Problem requirements: Go through the records underneath and write each one out again exactly.

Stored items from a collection
AMP biosynthesis via de novo pathway in Streptomyces argyrophylli

Class: Purine metabolism. Proteins placed by automatic annotation (unreviewed entries).

Sub-pathway: AMP from IMP
Step 1 of 2: adenylosuccinate synthase (EC 6.3.4.4). Genes: purA (HKX69_16155, A0A6M4PIC9)
  IMP + L-aspartate + GTP = N(6)-(1,2-dicarboxyethyl)-AMP + GDP + phosphate + 2 H(+) [RHEA:15753]
Step 2 of 2: adenylosuccinate lyase (EC 4.3.2.2). Genes: HKX69_29890 (A0A6M4PQE9)
  (2S)-2-[5-amino-1-(5-phospho-beta-D-ribosyl)imidazole-4-carboxamido]succinate = 5-amino-1-(5-phospho-beta-D-ribosyl)imidazole-4-carboxamide + fumarate [RHEA:23920]
  N(6)-(1,2-dicarboxyethyl)-AMP = fumarate + AMP [RHEA:16853]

Result of the task:
AMP biosynthesis via de novo pathway in Streptomyces argyrophylli

Class: Purine metabolism. Proteins placed by automatic annotation (unreviewed entries).

Sub-pathway: AMP from IMP
Step 1 of 2: adenylosuccinate synthase (EC 6.3.4.4). Genes: purA (HKX69_16155, A0A6M4PIC9)
  IMP + L-aspartate + GTP = N(6)-(1,2-dicarboxyethyl)-AMP + GDP + phosphate + 2 H(+) [RHEA:15753]
Step 2 of 2: adenylosuccinate lyase (EC 4.3.2.2). Genes: HKX69_29890 (A0A6M4PQE9)
  (2S)-2-[5-amino-1-(5-phospho-beta-D-ribosyl)imidazole-4-carboxamido]succinate = 5-amino-1-(5-phospho-beta-D-ribosyl)imidazole-4-carboxamide + fumarate [RHEA:23920]
  N(6)-(1,2-dicarboxyethyl)-AMP = fumarate + AMP [RHEA:16853]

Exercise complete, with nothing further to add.